The donations came in a year that the Abbott and then Turnbull governments were highly reliant in the Senate on the votes of Family First's Bob Day and the Liberal Democrats' David Leyonhjelm….

It's believed to be the first occasion an "associated entity" has linked itself to more than one political party at a time.

ABC News, 2 November 2017:

The Abbott government ignored the advice of its own bureaucrats when it approved the lease agreement with former Family First senator Bob Day regarding his Adelaide electorate office in 2014.

Documents obtained under Freedom of Information reveal the Finance Department advised the Government not to allow Mr Day to relocate his electorate office from the Adelaide CBD to a building he owned in Kent Town, warning it had "concerns about how such a transaction might be perceived"……

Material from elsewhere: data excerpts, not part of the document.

Pathway: Monobactam biosynthesis - Lysobacter enzymogenes C3
KEGG pathway lez00261
Organism: Lysobacter enzymogenes C3 (Prokaryotes > Bacteria > other Gammaproteobacteria > Lysobacter)
Class: Metabolism > Biosynthesis of other secondary metabolites

[Reactions]
  L-4-Hydroxyphenylglycine + L-Arginine + L-Serine => Nocardicin G. 5 ATP + 3 L-4-Hydroxyphenylglycine + L-Arginine + L-Serine + H2O <=> 5 AMP + 5 Diphosphate + Nocardicin G + L-4-Hydroxyphenylglycyl-L-arginine (R10880). Catalysed by MbtH protein: GLE_3677.
  L-Aspartate => 4-Phospho-L-aspartate. ATP + L-Aspartate <=> ADP + 4-Phospho-L-aspartate (R00480, EC 2.7.2.4). Catalysed by bifunctional aspartokinase / homoserine dehydrogenase 1: GLE_0829; bifunctional diaminopimelate decarboxylase / aspartate kinase: lysA (GLE_3732).
  Sulfate => Adenylyl sulfate. ATP + Sulfate <=> Diphosphate + Adenylyl sulfate (R00529, EC 2.7.7.4). Catalysed by bifunctional enzyme CysN/CysC: cysN_cysC (GLE_1238); sulfate adenylyltransferase subunit 2: cysD (GLE_1237).
  Pyruvate + L-Aspartate 4-semialdehyde => (2S,4S)-4-Hydroxy-2,3,4,5-tetrahydrodipicolinate. L-Aspartate 4-semialdehyde + Pyruvate <=> (2S,4S)-4-Hydroxy-2,3,4,5-tetrahydrodipicolinate + H2O (R10147, EC 4.3.3.7). Catalysed by 4-hydroxy-tetrahydrodipicolinate synthase: dapA (GLE_3183), GLE_3683.
  (2S,4S)-4-Hydroxy-2,3,4,5-tetrahydrodipicolinate => 2,3,4,5-Tetrahydrodipicolinate. 2,3,4,5-Tetrahydrodipicolinate + NAD+ + H2O <=> (2S,4S)-4-Hydroxy-2,3,4,5-tetrahydrodipicolinate + NADH + H+ (R04198, EC 1.17.1.8). Catalysed by 4-hydroxy-tetrahydrodipicolinate reductase: dapB (GLE_2236).
  (2S,4S)-4-Hydroxy-2,3,4,5-tetrahydrodipicolinate => 2,3,4,5-Tetrahydrodipicolinate. 2,3,4,5-Tetrahydrodipicolinate + NADP+ + H2O <=> (2S,4S)-4-Hydroxy-2,3,4,5-tetrahydrodipicolinate + NADPH + H+ (R04199, EC 1.17.1.8). Catalysed by 4-hydroxy-tetrahydrodipicolinate reductase: dapB.

[Other genes on the map]
  asd (GLE_2142): aspartate-semialdehyde dehydrogenase [K00133; EC 1.2.1.11]
E. coli iJR904 (bioasp/meneco-pp): Membrane Lipid Metabolism
Organism: an organism or community that the file does not name
38 reactions.
The model file names no subsystems; reactions are grouped by the subsystem or pathway that their identifiers have in BiGG, VMH, KEGG or MetaCyc.

reaction | equation | compartment | EC | gene rule | PMID
ACACT8r: Acetyl-CoA acyltransferase (hexadecanoyl-CoA), (r) | 3oodcoa + CoA <-> Palmitoyl-CoA (n-C16:0CoA) + Acetyl-CoA | cytosol | - | - | -
ACACT1r: Acetyl-CoA C-acetyltransferase | 2 Acetyl-CoA <-> CoA + Acetoacetyl-CoA | cytosol | 2.3.1.9 | - | -
HACD1: 3-hydroxyacyl-CoA dehydrogenase (acetoacetyl-CoA) | Acetoacetyl-CoA + H+ + NADH <-> NAD+ + (S)-3-Hydroxybutanoyl-CoA | cytosol | 1.1.1.35 | - | -
ECOAH1: 3-hydroxyacyl-CoA dehydratase (3-hydroxybutanoyl-CoA) | (S)-3-Hydroxybutanoyl-CoA <-> H2O + Crotonoyl-CoA | cytosol | 4.2.1.150, 4.2.1.17, 4.2.1.55 | - | -
ACOAD1f: Acyl-CoA dehydrogenase (butanoyl-CoA) | Butanoyl-CoA + FAD <-> FADH2 + Crotonoyl-CoA | cytosol | 1.3.3.6, 1.3.8.1, 1.3.8.7 | - | -
ACACT2r: Acetyl-CoA C-acyltransferase (butanoyl-CoA) (r) | Acetyl-CoA + Butanoyl-CoA <-> CoA + 3-Oxohexanoyl-CoA | cytosol | 2.3.1.16, 2.3.1.9 | - | -
HACD2: 3-hydroxyacyl-CoA dehydrogenase (3-oxohexanoyl-CoA) | 3-Oxohexanoyl-CoA + H+ + NADH <-> NAD+ + (S)-3-Hydroxyhexanoyl-CoA | cytosol | 1.1.1.211, 1.1.1.35 | - | -
ECOAH2: 3-hydroxyacyl-CoA dehydratase (3-hydroxyhexanoyl-CoA) | (S)-3-Hydroxyhexanoyl-CoA <-> H2O + Trans-Hex-2-enoyl-CoA | cytosol | 4.2.1.17, 4.2.1.74 | - | -
ACOAD2f: Acyl-CoA dehydrogenase (hexanoyl-CoA) | FAD + Hexanoyl-CoA (n-C6:0CoA) <-> FADH2 + Trans-Hex-2-enoyl-CoA | cytosol | 1.3.99.3 | - | -
ACACT3r: Acetyl-CoA C-acyltransferase (hexanoyl-CoA) (r) | Acetyl-CoA + Hexanoyl-CoA (n-C6:0CoA) <-> 3-Oxooctanoyl-CoA + CoA | cytosol | 2.3.1.9 | - | -
HACD3: 3-hydroxyacyl-CoA dehydrogenase (3-oxooctanoyl-CoA) | 3-Oxooctanoyl-CoA + H+ + NADH <-> NAD+ + (S)-3-Hydroxyoctanoyl-CoA | cytosol | 1.1.1.211, 1.1.1.35 | - | -
ECOAH3: 3-hydroxyacyl-CoA dehydratase (3-hydroxyoctanoyl-CoA) | (S)-3-Hydroxyoctanoyl-CoA <-> Trans-Oct-2-enoyl-CoA + H2O | cytosol | 4.2.1.17, 4.2.1.74 | - | -
ACOAD3f: Acyl-CoA dehydrogenase (octanoyl-CoA) | FAD + Octanoyl-CoA (n-C8:0CoA) <-> Trans-Oct-2-enoyl-CoA + FADH2 | cytosol | 1.3.3.6, 1.3.8.7, 1.3.8.8 | - | -
ACACT4r: Acetyl-CoA C-acyltransferase (octanoyl-CoA) (r) | Acetyl-CoA + Octanoyl-CoA (n-C8:0CoA) <-> 3-Oxodecanoyl-CoA + CoA | cytosol | 2.3.1.16, 2.3.1.9 | - | -
HACD4: 3-hydroxyacyl-CoA dehydrogenase (3-oxodecanoyl-CoA) | 3-Oxodecanoyl-CoA + H+ + NADH <-> NAD+ + (S)-3-Hydroxydecanoyl-CoA | cytosol | 1.1.1.211, 1.1.1.35 | - | -
ECOAH4: 3-hydroxyacyl-CoA dehydratase (3-hydroxydecanoyl-CoA) | (S)-3-Hydroxydecanoyl-CoA <-> H2O + Trans-Dec-2-enoyl-CoA | cytosol | 4.2.1.17, 4.2.1.74 | - | -
ACOAD4f: Acyl-CoA dehydrogenase (decanoyl-CoA) | Decanoyl-CoA (n-C10:0CoA) + FAD <-> FADH2 + Trans-Dec-2-enoyl-CoA | cytosol | 1.3.99.3 | - | -
ACACT5r: Acetyl-CoA C-acyltransferase (decanoyl-CoA) (r) | Acetyl-CoA + Decanoyl-CoA (n-C10:0CoA) <-> 3-Oxododecanoyl-CoA + CoA | cytosol | 2.3.1.9 | - | -
HACD5: 3-hydroxyacyl-CoA dehydrogenase (3-oxododecanoyl-CoA) | 3-Oxododecanoyl-CoA + H+ + NADH <-> NAD+ + (S)-3-Hydroxydodecanoyl-CoA | cytosol | 1.1.1.211, 1.1.1.35 | - | -
ECOAH5: 3-hydroxyacyl-CoA dehydratase (3-hydroxydodecanoyl-CoA) | (S)-3-Hydroxydodecanoyl-CoA <-> H2O + Trans-Dodec-2-enoyl-CoA | cytosol | 4.2.1.17, 4.2.1.74 | - | -
ACOAD5f: Acyl-CoA dehydrogenase (dodecanoyl-CoA) | Dodecanoyl-CoA (n-C12:0CoA) + FAD <-> FADH2 + Trans-Dodec-2-enoyl-CoA | cytosol | 1.3.3.6, 1.3.8.7, 1.3.8.8 | - | -
ACACT6r: Acetyl-CoA C-acyltransferase (dodecanoyl-CoA) (r) | Acetyl-CoA + Dodecanoyl-CoA (n-C12:0CoA) <-> 3-Oxotetradecanoyl-CoA + CoA | cytosol | 2.3.1.16, 2.3.1.9 | - | -
HACD6: 3-hydroxyacyl-CoA dehydrogenase (3-oxotetradecanoyl-CoA) | 3-Oxotetradecanoyl-CoA + H+ + NADH <-> NAD+ + (S)-3-Hydroxytetradecanoyl-CoA | cytosol | 1.1.1.211, 1.1.1.35 | - | -
ECOAH6: 3-hydroxyacyl-CoA dehydratase (3-hydroxytetradecanoyl-CoA) | (S)-3-Hydroxytetradecanoyl-CoA <-> H2O + Trans-Tetradec-2-enoyl-CoA | cytosol | 4.2.1.17, 4.2.1.74 | - | -
ACOAD6f: Acyl-CoA dehydrogenase (tetradecanoyl-CoA) | FAD + Tetradecanoyl-CoA (n-C14:0CoA) <-> FADH2 + Trans-Tetradec-2-enoyl-CoA | cytosol | 1.3.3.6, 1.3.8.7, 1.3.8.8 | - | -
CTECOAI6: 3-cis-2-trans-enoyl-CoA isomerase | Tetradecenoyl-CoA (n-C14:1CoA) <-> Trans-Tetradec-2-enoyl-CoA | cytosol | 5.3.3.8 | - | -
ACACT7r: Acetyl-CoA C-acyltransferase (tetradecanoyl-CoA) (r) | Acetyl-CoA + Tetradecanoyl-CoA (n-C14:0CoA) <-> 3-Oxohexadecanoyl-CoA + CoA | cytosol | 2.3.1.155, 2.3.1.16, 2.3.1.9 | - | -
HACD7: 3-hydroxyacyl-CoA dehydrogenase (3-oxohexadecanoyl-CoA) | 3-Oxohexadecanoyl-CoA + H+ + NADH <-> (S)-3-Hydroxyhexadecanoyl-CoA + NAD+ | cytosol | 1.1.1.211, 1.1.1.35 | - | -
ECOAH7: 3-hydroxyacyl-CoA dehydratase (3-hydroxyhexadecanoyl-CoA) | (S)-3-Hydroxyhexadecanoyl-CoA <-> Trans-Hexadec-2-enoyl-CoA + H2O | cytosol | 4.2.1.17, 4.2.1.74 | - | -
CTECOAI7: 3-cis-2-trans-enoyl-CoA isomerase | Hexadecenoyl-CoA (n-C16:1CoA) <-> Trans-Hexadec-2-enoyl-CoA | cytosol | 5.3.3.8 | - | -
ACCOAC: Acetyl-CoA carboxylase | Acetyl-CoA + ATP C10H12N5O13P3 + Bicarbonate -> ADP C10H12N5O10P2 + Malonyl CoA C24H33N7O19P3S + H+ + Phosphate | cytosol | 6.4.1.2 | - | -
ACOATA: Acetyl-CoA ACP transacylase | ACP + Acetyl-CoA <-> Acetyl-ACP + CoA | cytosol | 2.3.1.-, 2.3.1.179, 2.3.1.180 | - | -
KAS15: Beta-ketoacyl-ACP synthase (2) | Acetyl-CoA + H+ + Malonyl-[acyl-carrier protein] -> CO2 + CoA + Acetoacetyl-ACP | cytosol | 2.3.1.180 | - | -
ACOAD8f: Acyl-CoA dehydrogenase (octadecanoyl-CoA) | FAD + Stearoyl-CoA (n-C18:0CoA) <-> FADH2 + Trans-Octadec-2-enoyl-CoA | cytosol | - | - | -
CTECOAI8: 3-cis-2-trans-enoyl-CoA isomerase | Octadecenoyl-CoA (n-C18:1CoA) <-> Trans-Octadec-2-enoyl-CoA | cytosol | 5.3.3.8 | - | -
ECOAH8: 3-hydroxyacyl-CoA dehydratase (3-hydroxyoctadecanoyl-CoA) | (S)-3-Hydroxyoctadecanoyl-CoA <-> Trans-Octadec-2-enoyl-CoA + H2O | cytosol | 4.2.1.134, 4.2.1.17 | - | -
HACD8: 3-hydroxyacyl-CoA dehydrogenase (3-oxooctadecanoyl-CoA), peroxisomal | 3oodcoa + H+ + NADH <-> NAD+ + (S)-3-Hydroxyoctadecanoyl-CoA | cytosol | 1.1.1.35 | - | -
MACPD: Malonyl-ACP decarboxylase | H+ + Malonyl-[acyl-carrier protein] -> CO2 + Acetyl-ACP | cytosol | 2.3.1, 4.1.1.87 | - | -
Metabolic pathways - Thiospirochaeta perfilievii (part 2 of 5)
KEGG pathway sper01100
Organism: Thiospirochaeta perfilievii (Prokaryotes > Bacteria > Spirochaetota > Thiospirochaeta)

UDP-ManNAc3NAcA biosynthesis, UDP-GlcNAc => UDP-ManNAc3NAcA (module M01035, complete in this genome):
4. UDP-2-acetamido-3-amino-2,3-dideoxy-alpha-D-glucuronate <=> UDP-2,3-diacetamido-2,3-dideoxy-alpha-D-glucuronate. Acetyl-CoA + UDP-2-acetamido-3-amino-2,3-dideoxy-alpha-D-glucuronate <=> CoA + UDP-2,3-diacetamido-2,3-dideoxy-alpha-D-glucuronate (R10100, EC 2.3.1.201). Catalysed by UDP-2-acetamido-3-amino-2,3-dideoxy-glucuronate N-acetyltransferase: EW093_13220, EW093_13505.
5. UDP-2,3-diacetamido-2,3-dideoxy-alpha-D-glucuronate <=> UDP-2,3-diacetamido-2,3-dideoxy-alpha-D-mannuronate (R09600, EC 5.1.3.23). Catalysed by UDP-GlcNAc3NAcA epimerase: EW093_13210, EW093_13440.

Adenine ribonucleotide biosynthesis, IMP => ADP,ATP (module M00049, complete in this genome):
1. IMP <=> N6-(1,2-Dicarboxyethyl)-AMP. GTP + IMP + L-Aspartate <=> GDP + Orthophosphate + N6-(1,2-Dicarboxyethyl)-AMP (R01135, EC 6.3.4.4). Catalysed by adenylosuccinate synthase: purA (EW093_16280).
2. N6-(1,2-Dicarboxyethyl)-AMP <=> AMP. N6-(1,2-Dicarboxyethyl)-AMP <=> Fumarate + AMP (R01083, EC 4.3.2.2). Catalysed by adenylosuccinate lyase: EW093_16340.
3. AMP <=> ADP. ATP + AMP <=> 2 ADP (R00127, EC 2.7.4.3). Catalysed by adenylate kinase: EW093_13795.
4. ADP <=> ATP. ATP + NDP <=> ADP + Nucleoside triphosphate (R00331, EC 2.7.4.6). Catalysed by nucleoside-diphosphate kinase: EW093_15660.

Coenzyme A biosynthesis, pantothenate => CoA (module M00120, complete in this genome):
1. Pantothenate <=> D-4'-Phosphopantothenate. ATP + Pantothenate <=> ADP + D-4'-Phosphopantothenate (R03018, EC 2.7.1.33). Catalysed by type III pantothenate kinase: EW093_07350.
2. D-4'-Phosphopantothenate <=> (R)-4'-Phosphopantothenoyl-L-cysteine. CTP + D-4'-Phosphopantothenate + L-Cysteine <=> CMP + Diphosphate + (R)-4'-Phosphopantothenoyl-L-cysteine (R04231, EC 6.3.2.5). Catalysed by phosphopantothenate---cysteine ligase (CTP): EW093_07345.
3. (R)-4'-Phosphopantothenoyl-L-cysteine <=> Pantetheine 4'-phosphate. (R)-4'-Phosphopantothenoyl-L-cysteine <=> Pantetheine 4'-phosphate + CO2 (R03269, EC 4.1.1.36). Catalysed by phosphopantothenoylcysteine decarboxylase: EW093_07340.
4. Pantetheine 4'-phosphate <=> Dephospho-CoA. ATP + Pantetheine 4'-phosphate <=> Diphosphate + Dephospho-CoA (R03035, EC 2.7.7.3). Catalysed by pantetheine-phosphate adenylyltransferase: EW093_14570.
5. Dephospho-CoA <=> CoA. ATP + Dephospho-CoA <=> ADP + CoA (R00130, EC 2.7.1.24). Catalysed by dephospho-CoA kinase: coaE (EW093_13610).

Glycine cleavage system (module M00621, complete in this genome):
1. Glycine + Lipoylprotein <=> [Protein]-S8-aminomethyldihydrolipoyllysine + CO2 (R03425, EC 1.4.4.2). Catalysed by glycine cleavage system P protein (glycine dehydrogenase) subunit 1: EW093_01930; glycine cleavage system P protein (glycine dehydrogenase) subunit 2: EW093_01925.
2. [Protein]-S8-aminomethyldihydrolipoyllysine + Tetrahydrofolate <=> Dihydrolipoylprotein + 5,10-Methylenetetrahydrofolate + Ammonia (R04125, EC 2.1.2.10). Catalysed by glycine cleavage system T protein (aminomethyltransferase): EW093_01940.
3. Dihydrolipoylprotein <=> Lipoylprotein. Dihydrolipoylprotein + NAD+ <=> Lipoylprotein + NADH + H+ (R03815, EC 1.8.1.4). Catalysed by dihydrolipoyl dehydrogenase: lpdA (EW093_01910).
4. From the substrate of step 2: Glycine + Tetrahydrofolate <=> Ammonia + 5,10-Methylenetetrahydrofolate. Glycine + Tetrahydrofolate + NAD+ <=> 5,10-Methylenetetrahydrofolate + Ammonia + CO2 + NADH + H+ (R01221, EC 1.4.1.27). Catalysed by glycine cleavage system P protein (glycine dehydrogenase) subunit 1: EW093_01930; glycine cleavage system P protein (glycine dehydrogenase) subunit 2: EW093_01925; dihydrolipoyl dehydrogenase: lpdA; glycine cleavage system T protein (aminomethyltransferase): EW093_01940; glycine cleavage system H protein: gcvH (EW093_01935).

Galactose degradation, Leloir pathway, galactose => alpha-D-glucose-1P (module M00632, complete in this genome):
1. D-Galactose <=> alpha-D-Galactose (R10619, EC 5.1.3.3). Catalysed by aldose 1-epimerase: EW093_02860, EW093_12805.
2. alpha-D-Galactose <=> alpha-D-Galactose 1-phosphate. ATP + alpha-D-Galactose <=> ADP + alpha-D-Galactose 1-phosphate (R01092, EC 2.7.1.6). Catalysed by galactokinase: EW093_02385.
3. alpha-D-Galactose 1-phosphate + UDP-glucose <=> UDP-alpha-D-galactose + D-Glucose 1-phosphate. UDP-glucose + alpha-D-Galactose 1-phosphate <=> D-Glucose 1-phosphate + UDP-alpha-D-galactose (R00955, EC 2.7.7.12). Catalysed by UDPglucose--hexose-1-phosphate uridylyltransferase: EW093_12390.
4. UDP-alpha-D-galactose <=> UDP-glucose. UDP-glucose <=> UDP-alpha-D-galactose (R00291, EC 5.1.3.2). Catalysed by UDP-glucose 4-epimerase: galE (EW093_09255), galE (EW093_12385).

Leucine biosynthesis, 2-oxoisovalerate => 2-oxoisocaproate (module M00432, complete in this genome):
1. 3-Methyl-2-oxobutanoic acid + Acetyl-CoA <=> alpha-Isopropylmalate. alpha-Isopropylmalate + CoA <=> Acetyl-CoA + 3-Methyl-2-oxobutanoic acid + H2O (R01213, EC 2.3.3.13). Catalysed by 2-isopropylmalate synthase: leuA (EW093_02580), EW093_16415.
2. alpha-Isopropylmalate => (2R,3S)-3-Isopropylmalate. alpha-Isopropylmalate <=> 2-Isopropylmaleate + H2O (R03968, EC 4.2.1.33). Catalysed by 3-isopropylmalate/(R)-2-methylmalate dehydratase large subunit: EW093_15205; 3-isopropylmalate/(R)-2-methylmalate dehydratase small subunit: EW093_15200. Then: (2R,3S)-3-Isopropylmalate <=> 2-Isopropylmaleate + H2O (R04001, EC 4.2.1.33). Catalysed by 3-isopropylmalate/(R)-2-methylmalate dehydratase large subunit: EW093_15205; 3-isopropylmalate/(R)-2-methylmalate dehydratase small subunit: EW093_15200.
3. (2R,3S)-3-Isopropylmalate <=> 4-Methyl-2-oxopentanoate. (2R,3S)-3-Isopropylmalate + NAD+ <=> (2S)-2-Isopropyl-3-oxosuccinate + NADH + H+ (R04426, EC 1.1.1.85). Catalysed by 3-isopropylmalate dehydrogenase: leuB (EW093_02575). Then: 4-Methyl-2-oxopentanoate + CO2 <=> (2S)-2-Isopropyl-3-oxosuccinate (R01652). Non-enzymatic.

Pyruvate oxidation, pyruvate => acetyl-CoA (module M00307, complete in this genome):
1. Pyruvate + Thiamin diphosphate => 2-(alpha-Hydroxyethyl)thiamine diphosphate. Pyruvate + Thiamin diphosphate <=> 2-(alpha-Hydroxyethyl)thiamine diphosphate + CO2 (R00014, EC 2.2.1.6). Catalysed by acetolactate synthase I/II/III large subunit: ilvB; acetolactate synthase I/III small subunit: ilvN.
2. 2-(alpha-Hydroxyethyl)thiamine diphosphate + Enzyme N6-(lipoyl)lysine => [Dihydrolipoyllysine-residue acetyltransferase] S-acetyldihydrolipoyllysine + Thiamin diphosphate. Reaction R03270. No gene of this genome is placed on this step.
3. [Dihydrolipoyllysine-residue acetyltransferase] S-acetyldihydrolipoyllysine => Acetyl-CoA + Enzyme N6-(dihydrolipoyl)lysine. Reaction R02569. No gene of this genome is placed on this step.
* Alternative to steps 1-3: Pyruvate <=> Acetyl-CoA. Pyruvate + CoA + NAD+ <=> Acetyl-CoA + CO2 + NADH + H+ (R00209, EC 1.2.1.104). Catalysed by dihydrolipoyl dehydrogenase: lpdA. Alternatively: 2 Reduced ferredoxin + Acetyl-CoA + CO2 + 2 H+ <=> 2 Oxidized ferredoxin + Pyruvate + CoA (R01196, EC 1.2.7.1, 1.2.7.11). Catalysed by 2-oxoglutarate/2-oxoacid ferredoxin oxidoreductase subunit alpha: vorB (EW093_14365); 2-oxoglutarate/2-oxoacid ferredoxin oxidoreductase subunit beta: EW093_14370; pyruvate-ferredoxin/flavodoxin oxidoreductase: nifJ (EW093_05770). Alternatively: Pyruvate + CoA + Oxidized flavodoxin <=> Acetyl-CoA + CO2 + Reduced flavodoxin (R10866, EC 1.2.8.1). Catalysed by pyruvate-ferredoxin/flavodoxin oxidoreductase: nifJ.
4. Enzyme N6-(dihydrolipoyl)lysine <=> Enzyme N6-(lipoyl)lysine. Enzyme N6-(dihydrolipoyl)lysine + NAD+ <=> Enzyme N6-(lipoyl)lysine + NADH + H+ (R07618, EC 1.8.1.4). Catalysed by dihydrolipoyl dehydrogenase: lpdA.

Despite this advice, the then special minister of state, Michael Ronaldson, wrote to Mr Day in March 2014 telling him he was willing to consider the arrangement as long as the Kent Town property met Commonwealth standards and that no rent would be charged to the Commonwealth until the lease ended on the CBD office space.

Mr Day sold the building to Fullerton Investments and last December, the company entered into a lease agreement with the Commonwealth under which no rent would be paid……

Mr Day's company loaned Fullarton Investments money to make the purchase — and are ultimately liable for a National Australia Bank mortgage on the building.

Between 2004 and 2006 Bob Day’s company Homestead Homes donated $9,937 to the Liberal Party in South Australia. It is understood that the donation tally may be higher as Day owned more than one company and at least one trust which may have contributed to party coffers.